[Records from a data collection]
## Reaction sequence 1
1) Acetyl-[acyl-carrier protein] + Malonyl-[acyl-carrier protein] => Acetoacetyl-[acp]. Acetyl-[acyl-carrier protein] + Malonyl-[acyl-carrier protein] <=> Acetoacetyl-[acp] + CO2 + Acyl-carrier protein (R04355, EC 2.3.1.179). Catalysed by 3-oxoacyl-[acyl-carrier-protein] synthase II: fabF (PI93_007840).
2) Acetoacetyl-[acp] <=> (3R)-3-Hydroxybutanoyl-[acyl-carrier protein]. (3R)-3-Hydroxybutanoyl-[acyl-carrier protein] + NADP+ <=> Acetoacetyl-[acp] + NADPH + H+ (R04533, EC 1.1.1.100). Catalysed by 3-oxoacyl-[acyl-carrier protein] reductase: PI93_003135, fabG (PI93_007830), PI93_008690, PI93_009280, PI93_010550, PI93_012235, PI93_014180, PI93_015370, PI93_017235, PI93_021265, PI93_021625.
3) (3R)-3-Hydroxybutanoyl-[acyl-carrier protein] <=> But-2-enoyl-[acyl-carrier protein]. (3R)-3-Hydroxybutanoyl-[acyl-carrier protein] <=> But-2-enoyl-[acyl-carrier protein] + H2O (R04428, EC 4.2.1.59). Catalysed by 3-hydroxyacyl-[acyl-carrier-protein] dehydratase: fabZ (PI93_016560).
4) But-2-enoyl-[acyl-carrier protein] <=> Butyryl-[acp]. Butyryl-[acp] + NAD+ <=> But-2-enoyl-[acyl-carrier protein] + NADH + H+ (R04429, EC 1.3.1.9). Catalysed by enoyl-[acyl-carrier protein] reductase / trans-2-enoyl-CoA reductase (NAD+): fabV (PI93_010265).
5) Butyryl-[acp] + Malonyl-[acyl-carrier protein] => 3-Oxohexanoyl-[acp]. Butyryl-[acp] + Malonyl-[acyl-carrier protein] <=> 3-Oxohexanoyl-[acp] + CO2 + Acyl-carrier protein (R04952, EC 2.3.1.179). Catalysed by 3-oxoacyl-[acyl-carrier-protein] synthase II: fabF.
6) 3-Oxohexanoyl-[acp] <=> (3R)-3-Hydroxyhexanoyl-[acyl-carrier protein]. (3R)-3-Hydroxyhexanoyl-[acyl-carrier protein] + NADP+ <=> 3-Oxohexanoyl-[acp] + NADPH + H+ (R04953, EC 1.1.1.100). Catalysed by 3-oxoacyl-[acyl-carrier protein] reductase: PI93_003135, fabG, PI93_008690, PI93_009280, PI93_010550, PI93_012235, PI93_014180, PI93_015370, PI93_017235, PI93_021265, PI93_021625.
7) (3R)-3-Hydroxyhexanoyl-[acyl-carrier protein] <=> trans-Hex-2-enoyl-[acp]. (3R)-3-Hydroxyhexanoyl-[acyl-carrier protein] <=> trans-Hex-2-enoyl-[acp] + H2O (R04954, EC 4.2.1.59). Catalysed by 3-hydroxyacyl-[acyl-carrier-protein] dehydratase: fabZ.
8) trans-Hex-2-enoyl-[acp] <=> Hexanoyl-[acp]. Hexanoyl-[acp] + NAD+ <=> trans-Hex-2-enoyl-[acp] + NADH + H+ (R04955, EC 1.3.1.9). Catalysed by enoyl-[acyl-carrier protein] reductase / trans-2-enoyl-CoA reductase (NAD+): fabV.
9) Hexanoyl-[acp] + Malonyl-[acyl-carrier protein] => 3-Oxooctanoyl-[acp]. Hexanoyl-[acp] + Malonyl-[acyl-carrier protein] <=> 3-Oxooctanoyl-[acp] + CO2 + Acyl-carrier protein (R04957, EC 2.3.1.179). Catalysed by 3-oxoacyl-[acyl-carrier-protein] synthase II: fabF.
10) 3-Oxooctanoyl-[acp] <=> (3R)-3-Hydroxyoctanoyl-[acyl-carrier protein]. (3R)-3-Hydroxyoctanoyl-[acyl-carrier protein] + NADP+ <=> 3-Oxooctanoyl-[acp] + NADPH + H+ (R04536, EC 1.1.1.100). Catalysed by 3-oxoacyl-[acyl-carrier protein] reductase: PI93_003135, fabG, PI93_008690, PI93_009280, PI93_010550, PI93_012235, PI93_014180, PI93_015370, PI93_017235, PI93_021265, PI93_021625.
11) (3R)-3-Hydroxyoctanoyl-[acyl-carrier protein] <=> trans-Oct-2-enoyl-[acp]. (3R)-3-Hydroxyoctanoyl-[acyl-carrier protein] <=> trans-Oct-2-enoyl-[acp] + H2O (R04537, EC 4.2.1.59). Catalysed by 3-hydroxyacyl-[acyl-carrier-protein] dehydratase: fabZ.
12) trans-Oct-2-enoyl-[acp] <=> Octanoyl-[acp]. Octanoyl-[acp] + NAD+ <=> trans-Oct-2-enoyl-[acp] + NADH + H+ (R04958, EC 1.3.1.9). Catalysed by enoyl-[acyl-carrier protein] reductase / trans-2-enoyl-CoA reductase (NAD+): fabV.
13) Octanoyl-[acp] + Malonyl-[acyl-carrier protein] => 3-Oxodecanoyl-[acp]. Octanoyl-[acp] + Malonyl-[acyl-carrier protein] <=> 3-Oxodecanoyl-[acp] + CO2 + Acyl-carrier protein (R04960, EC 2.3.1.179). Catalysed by 3-oxoacyl-[acyl-carrier-protein] synthase II: fabF.
14) 3-Oxodecanoyl-[acp] <=> (3R)-3-Hydroxydecanoyl-[acyl-carrier protein]. (3R)-3-Hydroxydecanoyl-[acyl-carrier protein] + NADP+ <=> 3-Oxodecanoyl-[acp] + NADPH (R04534, EC 1.1.1.100). Catalysed by 3-oxoacyl-[acyl-carrier protein] reductase: PI93_003135, fabG, PI93_008690, PI93_009280, PI93_010550, PI93_012235, PI93_014180, PI93_015370, PI93_017235, PI93_021265, PI93_021625.
15) (3R)-3-Hydroxydecanoyl-[acyl-carrier protein] <=> trans-Dec-2-enoyl-[acp]. (3R)-3-Hydroxydecanoyl-[acyl-carrier protein] <=> trans-Dec-2-enoyl-[acp] + H2O (R04535, EC 4.2.1.59). Catalysed by 3-hydroxyacyl-[acyl-carrier-protein] dehydratase: fabZ.
16) trans-Dec-2-enoyl-[acp] <=> Decanoyl-[acp]. Decanoyl-[acp] + NAD+ <=> trans-Dec-2-enoyl-[acp] + NADH + H+ (R04961, EC 1.3.1.9). Catalysed by enoyl-[acyl-carrier protein] reductase / trans-2-enoyl-CoA reductase (NAD+): fabV.
17) Decanoyl-[acp] + Malonyl-[acyl-carrier protein] => 3-Oxododecanoyl-[acp]. Decanoyl-[acp] + Malonyl-[acyl-carrier protein] <=> 3-Oxododecanoyl-[acp] + CO2 + Acyl-carrier protein (R04963, EC 2.3.1.179). Catalysed by 3-oxoacyl-[acyl-carrier-protein] synthase II: fabF.
18) 3-Oxododecanoyl-[acp] <=> (3R)-3-Hydroxydodecanoyl-[acyl-carrier protein]. (3R)-3-Hydroxydodecanoyl-[acyl-carrier protein] + NADP+ <=> 3-Oxododecanoyl-[acp] + NADPH + H+ (R04964, EC 1.1.1.100). Catalysed by 3-oxoacyl-[acyl-carrier protein] reductase: PI93_003135, fabG, PI93_008690, PI93_009280, PI93_010550, PI93_012235, PI93_014180, PI93_015370, PI93_017235, PI93_021265, PI93_021625.
19) (3R)-3-Hydroxydodecanoyl-[acyl-carrier protein] <=> trans-Dodec-2-enoyl-[acp]. (3R)-3-Hydroxydodecanoyl-[acyl-carrier protein] <=> trans-Dodec-2-enoyl-[acp] + H2O (R04965, EC 4.2.1.59). Catalysed by 3-hydroxyacyl-[acyl-carrier-protein] dehydratase: fabZ.
20) trans-Dodec-2-enoyl-[acp] <=> Dodecanoyl-[acyl-carrier protein]. Dodecanoyl-[acyl-carrier protein] + NAD+ <=> trans-Dodec-2-enoyl-[acp] + NADH + H+ (R04724, EC 1.3.1.9). Catalysed by enoyl-[acyl-carrier protein] reductase / trans-2-enoyl-CoA reductase (NAD+): fabV.
21) Dodecanoyl-[acyl-carrier protein] + Malonyl-[acyl-carrier protein] => 3-Oxotetradecanoyl-[acp]. Dodecanoyl-[acyl-carrier protein] + Malonyl-[acyl-carrier protein] <=> 3-Oxotetradecanoyl-[acp] + CO2 + Acyl-carrier protein (R04726, EC 2.3.1.179). Catalysed by 3-oxoacyl-[acyl-carrier-protein] synthase II: fabF.
22) 3-Oxotetradecanoyl-[acp] <=> (3R)-3-Hydroxytetradecanoyl-[acyl-carrier protein]. (3R)-3-Hydroxytetradecanoyl-[acyl-carrier protein] + NADP+ <=> 3-Oxotetradecanoyl-[acp] + NADPH + H+ (R04566, EC 1.1.1.100). Catalysed by 3-oxoacyl-[acyl-carrier protein] reductase: PI93_003135, fabG, PI93_008690, PI93_009280, PI93_010550, PI93_012235, PI93_014180, PI93_015370, PI93_017235, PI93_021265, PI93_021625.
23) (3R)-3-Hydroxytetradecanoyl-[acyl-carrier protein] <=> trans-Tetradec-2-enoyl-[acp]. (3R)-3-Hydroxytetradecanoyl-[acyl-carrier protein] <=> trans-Tetradec-2-enoyl-[acp] + H2O (R04568, EC 4.2.1.59). Catalysed by 3-hydroxyacyl-[acyl-carrier-protein] dehydratase: fabZ.
24) trans-Tetradec-2-enoyl-[acp] <=> Tetradecanoyl-[acp]. Tetradecanoyl-[acp] + NAD+ <=> trans-Tetradec-2-enoyl-[acp] + NADH + H+ (R04966, EC 1.3.1.9). Catalysed by enoyl-[acyl-carrier protein] reductase / trans-2-enoyl-CoA reductase (NAD+): fabV.
25) Tetradecanoyl-[acp] + Malonyl-[acyl-carrier protein] => 3-Oxohexadecanoyl-[acp]. Tetradecanoyl-[acp] + Malonyl-[acyl-carrier protein] <=> 3-Oxohexadecanoyl-[acp] + CO2 + Acyl-carrier protein (R04968, EC 2.3.1.179). Catalysed by 3-oxoacyl-[acyl-carrier-protein] synthase II: fabF.
26) 3-Oxohexadecanoyl-[acp] <=> (3R)-3-Hydroxypalmitoyl-[acyl-carrier protein]. (3R)-3-Hydroxypalmitoyl-[acyl-carrier protein] + NADP+ <=> 3-Oxohexadecanoyl-[acp] + NADPH + H+ (R04543, EC 1.1.1.100). Catalysed by 3-oxoacyl-[acyl-carrier protein] reductase: PI93_003135, fabG, PI93_008690, PI93_009280, PI93_010550, PI93_012235, PI93_014180, PI93_015370, PI93_017235, PI93_021265, PI93_021625.
27) (3R)-3-Hydroxypalmitoyl-[acyl-carrier protein] <=> trans-Hexadec-2-enoyl-[acp]. (3R)-3-Hydroxypalmitoyl-[acyl-carrier protein] <=> trans-Hexadec-2-enoyl-[acp] + H2O (R04544, EC 4.2.1.59). Catalysed by 3-hydroxyacyl-[acyl-carrier-protein] dehydratase: fabZ.
28) trans-Hexadec-2-enoyl-[acp] <=> Hexadecanoyl-[acp]. Hexadecanoyl-[acp] + NAD+ <=> trans-Hexadec-2-enoyl-[acp] + NADH + H+ (R04969, EC 1.3.1.9). Catalysed by enoyl-[acyl-carrier protein] reductase / trans-2-enoyl-CoA reductase (NAD+): fabV.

## TASK DESCRIPTION
Transcribe the records from their first line. Stop after the line with "5) Butyryl-[acp] +", including it.

## RESPONSE TO THE EXERCISE
## Reaction sequence 1
1) Acetyl-[acyl-carrier protein] + Malonyl-[acyl-carrier protein] => Acetoacetyl-[acp]. Acetyl-[acyl-carrier protein] + Malonyl-[acyl-carrier protein] <=> Acetoacetyl-[acp] + CO2 + Acyl-carrier protein (R04355, EC 2.3.1.179). Catalysed by 3-oxoacyl-[acyl-carrier-protein] synthase II: fabF (PI93_007840).
2) Acetoacetyl-[acp] <=> (3R)-3-Hydroxybutanoyl-[acyl-carrier protein]. (3R)-3-Hydroxybutanoyl-[acyl-carrier protein] + NADP+ <=> Acetoacetyl-[acp] + NADPH + H+ (R04533, EC 1.1.1.100). Catalysed by 3-oxoacyl-[acyl-carrier protein] reductase: PI93_003135, fabG (PI93_007830), PI93_008690, PI93_009280, PI93_010550, PI93_012235, PI93_014180, PI93_015370, PI93_017235, PI93_021265, PI93_021625.
3) (3R)-3-Hydroxybutanoyl-[acyl-carrier protein] <=> But-2-enoyl-[acyl-carrier protein]. (3R)-3-Hydroxybutanoyl-[acyl-carrier protein] <=> But-2-enoyl-[acyl-carrier protein] + H2O (R04428, EC 4.2.1.59). Catalysed by 3-hydroxyacyl-[acyl-carrier-protein] dehydratase: fabZ (PI93_016560).
4) But-2-enoyl-[acyl-carrier protein] <=> Butyryl-[acp]. Butyryl-[acp] + NAD+ <=> But-2-enoyl-[acyl-carrier protein] + NADH + H+ (R04429, EC 1.3.1.9). Catalysed by enoyl-[acyl-carrier protein] reductase / trans-2-enoyl-CoA reductase (NAD+): fabV (PI93_010265).
5) Butyryl-[acp] + Malonyl-[acyl-carrier protein] => 3-Oxohexanoyl-[acp]. Butyryl-[acp] + Malonyl-[acyl-carrier protein] <=> 3-Oxohexanoyl-[acp] + CO2 + Acyl-carrier protein (R04952, EC 2.3.1.179). Catalysed by 3-oxoacyl-[acyl-carrier-protein] synthase II: fabF.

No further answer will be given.